1. The use of compounds of the formula I
AcPhe-Aib-Aib-Aib-x-w-Leu-y-Aib-Hyp-Gln-z-Hyp-Aib-Pro-R (I) in which R is Phe-ol or Phe-al, and w, x, y and z have the following meaning:
a) w is Gly or Ala; x is Aib; and y and z are Iva;
b) w is Gly; x, y and z are Iva;
c) w is Gly; x and z are Aib and y is Iva;
d) w is Gly; x, y and z are Aib; or e) w is Gly; x and y are Aib and z is Iva;
or of compounds of the formula II
AcPhe-Iva-Gln-Aib-Ile-Thr-Aib-Leu-Aib-x-Gln-Aib-Hyp-Alb-Pro-Phe-Ser (II) in which x is Hyp or Pro, and the physiologically tolerated salts thereof, for producing a pharmaceutical having a neurological and/or immunosuppressant effect.

2. The use of the compounds of the formula I as set forth in claim 1 in which R is Phe-ol, and the physiologically tolerated salts thereof.

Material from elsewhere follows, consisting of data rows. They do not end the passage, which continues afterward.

  N-Trimethyl-2-aminoethylphosphonate <=> CMP-N-trimethyl-2-aminoethylphosphonate. CTP + N-Trimethyl-2-aminoethylphosphonate <=> Diphosphate + CMP-N-trimethyl-2-aminoethylphosphonate (R02590, EC 2.7.7.15). Catalysed by choline-phosphate cytidylyltransferase: AT03_00180.
  Mannitol <=> D-Mannitol 1-phosphate. Protein N(pi)-phospho-L-histidine + Mannitol <=> Protein histidine + D-Mannitol 1-phosphate (R02704, EC 2.7.1.197). Catalysed by mannitol PTS system EIICBA or EIICB component: AT03_00820.
  beta-D-Fructose 6-phosphate <=> alpha-D-Glucose 6-phosphate. alpha-D-Glucose 6-phosphate <=> beta-D-Fructose 6-phosphate (R02740, EC 5.3.1.9). Catalysed by glucose-6-phosphate isomerase: pgi.
  (3R)-3-Hydroxyacyl-[acyl-carrier protein] <=> trans-2,3-Dehydroacyl-[acyl-carrier protein]. (3R)-3-Hydroxyacyl-[acyl-carrier protein] <=> trans-2,3-Dehydroacyl-[acyl-carrier protein] + H2O (R10208, EC 4.2.1.59). Catalysed by 3-hydroxyacyl-[acyl-carrier-protein] dehydratase: AT03_17415.
  UDP-N-acetylmuramoyl-L-alanine <=> UDP-N-acetylmuramoyl-L-alanyl-D-glutamate. ATP + UDP-N-acetylmuramoyl-L-alanine + D-Glutamate <=> ADP + Orthophosphate + UDP-N-acetylmuramoyl-L-alanyl-D-glutamate (R02783, EC 6.3.2.9). Catalysed by UDP-N-acetylmuramoylalanine--D-glutamate ligase: murD (AT03_18200).
  UDP-N-acetylmuramoyl-L-alanyl-gamma-D-glutamyl-L-lysine <=> UDPMurNAc(oyl-L-Ala-D-gamma-Glu-L-Lys-D-Ala-D-Ala). ATP + UDP-N-acetylmuramoyl-L-alanyl-gamma-D-glutamyl-L-lysine + D-Alanyl-D-alanine <=> ADP + Orthophosphate + UDPMurNAc(oyl-L-Ala-D-gamma-Glu-L-Lys-D-Ala-D-Ala) (R04573, EC 6.3.2.10). Catalysed by UDP-N-acetylmuramoyl-tripeptide--D-alanyl-D-alanine ligase: murF.
  UDPMurNAc(oyl-L-Ala-D-gamma-Glu-L-Lys-D-Ala-D-Ala) <=> MurAc(oyl-L-Ala-D-gamma-Glu-L-Lys-D-Ala-D-Ala)-diphospho-undecaprenol. UDPMurNAc(oyl-L-Ala-D-gamma-Glu-L-Lys-D-Ala-D-Ala) + di-trans,poly-cis-Undecaprenyl phosphate <=> UMP + MurAc(oyl-L-Ala-D-gamma-Glu-L-Lys-D-Ala-D-Ala)-diphospho-undecaprenol (R05629, EC 2.7.8.13). Catalysed by phospho-N-acetylmuramoyl-pentapeptide-transferase: mraY.
  MurAc(oyl-L-Ala-D-gamma-Glu-L-Lys-D-Ala-D-Ala)-diphospho-undecaprenol <=> Undecaprenyl-diphospho-N-acetylmuramoyl-(N-acetylglucosamine)-L-alanyl-gamma-D-glutamyl-L-lysyl-D-alanyl-D-alanine. MurAc(oyl-L-Ala-D-gamma-Glu-L-Lys-D-Ala-D-Ala)-diphospho-undecaprenol + UDP-N-acetyl-alpha-D-glucosamine <=> Undecaprenyl-diphospho-N-acetylmuramoyl-(N-acetylglucosamine)-L-alanyl-gamma-D-glutamyl-L-lysyl-D-alanyl-D-alanine + UDP (R05662, EC 2.4.1.227). Catalysed by UDP-N-acetylglucosamine--N-acetylmuramyl-(pentapeptide) pyrophosphoryl-undecaprenol N-acetylglucosamine transferase: murG.
  O-Acetyl-L-homoserine <=> L-Cystathionine. O-Acetyl-L-homoserine + L-Cysteine <=> L-Cystathionine + Acetate (R03217, EC 2.5.1.48). Catalysed by cystathionine gamma-synthase: AT03_00030, AT03_21450.
  4-Trimethylammoniobutanal <=> 4-Trimethylammoniobutanoate. 4-Trimethylammoniobutanal + NAD+ + H2O <=> 4-Trimethylammoniobutanoate + NADH + H+ (R03283, EC 1.2.1.3). Catalysed by aldehyde dehydrogenase (NAD+): AT03_02870.
  3-Hydroxyphenylacetate <=> 3,4-Dihydroxyphenylacetate. 3-Hydroxyphenylacetate + Oxygen + NADH + H+ <=> 3,4-Dihydroxyphenylacetate + NAD+ + H2O (R03299, EC 1.14.14.9). Catalysed by 4-hydroxyphenylacetate 3-monooxygenase: AT03_16960; flavin reductase (NADH): hpaC.
  2',3'-Cyclic AMP <=> 3'-AMP. 2',3'-Cyclic AMP + H2O <=> 3'-AMP (R03537, EC 3.1.4.16). Catalysed by 2',3'-cyclic-nucleotide 2'-phosphodiesterase / 3'-nucleotidase: cpdB (AT03_03305).
  3'-AMP <=> Adenosine. 3'-AMP + H2O <=> Adenosine + Orthophosphate (R01562, EC 3.1.3.6). Catalysed by 2',3'-cyclic-nucleotide 2'-phosphodiesterase / 3'-nucleotidase: cpdB; 5'/3'-nucleotidase: surE.
  2',3'-Cyclic UMP <=> 3'-UMP. 2',3'-Cyclic UMP + H2O <=> 3'-UMP (R03538, EC 3.1.4.16). Catalysed by 2',3'-cyclic-nucleotide 2'-phosphodiesterase / 3'-nucleotidase: cpdB.
  3'-UMP <=> Uridine. 3'-UMP + H2O <=> Uridine + Orthophosphate (R01877, EC 3.1.3.6). Catalysed by 2',3'-cyclic-nucleotide 2'-phosphodiesterase / 3'-nucleotidase: cpdB; 5'/3'-nucleotidase: surE.
  Carbamate <=> Carbamoyl phosphate. ATP + Carbamate <=> ADP + Carbamoyl phosphate (R01395, EC 6.3.5.5). Catalysed by carbamoyl-phosphate synthase large subunit: carB; carbamoyl-phosphate synthase small subunit: AT03_18425.
  D-Allose 6-phosphate <=> D-Allulose 6-phosphate (R09030, EC 5.3.1.6). Catalysed by ribose 5-phosphate isomerase B: AT03_15540.
  Selenophosphoric acid <=> L-Selenocysteinyl-tRNA(Sec). L-Seryl-tRNA(Sec) + Selenophosphoric acid <=> L-Selenocysteinyl-tRNA(Sec) + Orthophosphate (R08219, EC 2.9.1.1). Catalysed by L-seryl-tRNA(Ser) seleniumtransferase: AT03_19625.
  Glutaminyl-tRNA <=> L-Glutamine. ATP + L-Glutamine + tRNA(Gln) <=> AMP + Diphosphate + Glutaminyl-tRNA (R03652, EC 6.1.1.18). Catalysed by glutaminyl-tRNA synthetase: AT03_06690.
  Aminoacetone <=> Methylglyoxal. Aminoacetone + H2O + Oxygen <=> Methylglyoxal + Ammonia + Hydrogen peroxide (R02529, EC 1.4.3.21). Catalysed by primary-amine oxidase: tynA.
  2',3'-Cyclic CMP <=> 3'-CMP. 2',3'-Cyclic CMP + H2O <=> 3'-CMP (R03929, EC 3.1.4.16). Catalysed by 2',3'-cyclic-nucleotide 2'-phosphodiesterase / 3'-nucleotidase: cpdB.
  3'-CMP <=> Cytidine. 3'-CMP + H2O <=> Cytidine + Orthophosphate (R02370, EC 3.1.3.6). Catalysed by 2',3'-cyclic-nucleotide 2'-phosphodiesterase / 3'-nucleotidase: cpdB; 5'/3'-nucleotidase: surE.
  3-Hydroxyisovaleryl-CoA <=> 3-Methylcrotonyl-CoA. 3-Hydroxyisovaleryl-CoA <=> 3-Methylcrotonyl-CoA + H2O (R04137, EC 4.2.1.17). Catalysed by enoyl-CoA hydratase: AT03_06010; 3-hydroxyacyl-CoA dehydrogenase / enoyl-CoA hydratase / 3-hydroxybutyryl-CoA epimerase: fadJ; 3-hydroxyacyl-CoA dehydrogenase / enoyl-CoA hydratase / 3-hydroxybutyryl-CoA epimerase / enoyl-CoA isomerase: fadB.
  Globoside <=> alpha-D-Galactosyl-(1->4)-beta-D-galactosyl-(1->4)-beta-D-glucosyl-(1<->1)-ceramide. alpha-D-Galactosyl-(1->4)-beta-D-galactosyl-(1->4)-beta-D-glucosyl-(1<->1)-ceramide + N-Acetyl-D-galactosamine <=> Globoside + H2O (R04184, EC 3.2.1.52). Catalysed by hexosaminidase: AT03_06705.
  (2S,3S)-3-Hydroxy-2-methylbutanoyl-CoA <=> 2-Methylacetoacetyl-CoA. (2S,3S)-3-Hydroxy-2-methylbutanoyl-CoA + NAD+ <=> 2-Methylacetoacetyl-CoA + NADH + H+ (R04203, EC 1.1.1.35). Catalysed by 3-hydroxyacyl-CoA dehydrogenase / enoyl-CoA hydratase / 3-hydroxybutyryl-CoA epimerase: fadJ; 3-hydroxyacyl-CoA dehydrogenase / enoyl-CoA hydratase / 3-hydroxybutyryl-CoA epimerase / enoyl-CoA isomerase: fadB.
  (2S,3S)-3-Hydroxy-2-methylbutanoyl-CoA <=> 2-Methylbut-2-enoyl-CoA. (2S,3S)-3-Hydroxy-2-methylbutanoyl-CoA <=> 2-Methylbut-2-enoyl-CoA + H2O (R04204, EC 4.2.1.17). Catalysed by enoyl-CoA hydratase: AT03_06010; 3-hydroxyacyl-CoA dehydrogenase / enoyl-CoA hydratase / 3-hydroxybutyryl-CoA epimerase: fadJ; 3-hydroxyacyl-CoA dehydrogenase / enoyl-CoA hydratase / 3-hydroxybutyryl-CoA epimerase / enoyl-CoA isomerase: fadB.
  N-Acetyl-D-galactosaminyl-(N-acetylneuraminyl)-D-galactosyl-D-glucosylceramide <=> GM3. N-Acetyl-D-galactosaminyl-(N-acetylneuraminyl)-D-galactosyl-D-glucosylceramide + H2O <=> GM3 + N-Acetyl-D-galactosamine (R04586, EC 3.2.1.52). Catalysed by hexosaminidase: AT03_06705.
  Phenylpropanoate <=> trans-Cinnamate. Phenylpropanoate + NAD+ <=> trans-Cinnamate + NADH + H+ (R02252, EC 1.3.1.31). Catalysed by 2-enoate reductase: AT03_03765.
  5-Hydroxyindoleacetaldehyde <=> 5-Hydroxyindoleacetate. 5-Hydroxyindoleacetaldehyde + NAD+ + H2O <=> 5-Hydroxyindoleacetate + H+ + NADH (R04903, EC 1.2.1.3). Catalysed by aldehyde dehydrogenase (NAD+): AT03_02870.
  L-Selenocysteine <=> L-Selenocystathionine. O-Phosphorylhomoserine + L-Selenocysteine <=> L-Selenocystathionine + Orthophosphate (R04944, EC 2.5.1.48). Catalysed by cystathionine gamma-synthase: AT03_00030, AT03_21450.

3. The use of the compounds of the formula I or II as set forth in claims 1 and 2, these compounds having the formulae AcPhe-Aib-Aib-Aib-Aib-Gly-Leu-Iva-Aib-Hyp-Gln-Iva-Hyp-Aib-Pro-Phe-ol;
AcPhe-Aib-Aib-Aib-Aib-Ala-Leu-Iva-Aib-Hyp-Gln-Iva-Hyp-Aib-Pro-Phe-ol;
AcPhe-Aib-Aib-Aib-Iva-Gly-Leu-Iva-Aib-Hyp-Gln-Iva-Hyp-Aib-Pro-Phe-ol;
AcPhe-Aib-Aib-Aib-Aib-Gly-Leu-Iva-Aib-Hyp-Gln-Aib-Hyp-Aib-Pro-Phe-ol;
AcPhe-Aib-Aib-Aib-Aib-Gly-Leu-Aib-Aib-Hyp-Gln-Aib-Hyp-Aib-Pro-Phe-ol;
AcPhe-Aib-Aib-Aib-Aib-Gly-Leu-Aib-Aib-Hyp-Gln-Iva-Hyp-Aib-Pro-Phe-ol;

AcPhe-Iva-Gln-Aib-Ile-Thr-Aib-Leu-Aib-Hyp-Gln-Aib-Hyp-Aib-Pro-Phe-Ser; or AcPhe-Iva-Gln-Aib-Ile-Thr-Aib-Leu-Aib-Pro-Gln-Aib-Hyp-Aib-Pro-Phe-Ser;
and the physiologically tolerated salts thereof.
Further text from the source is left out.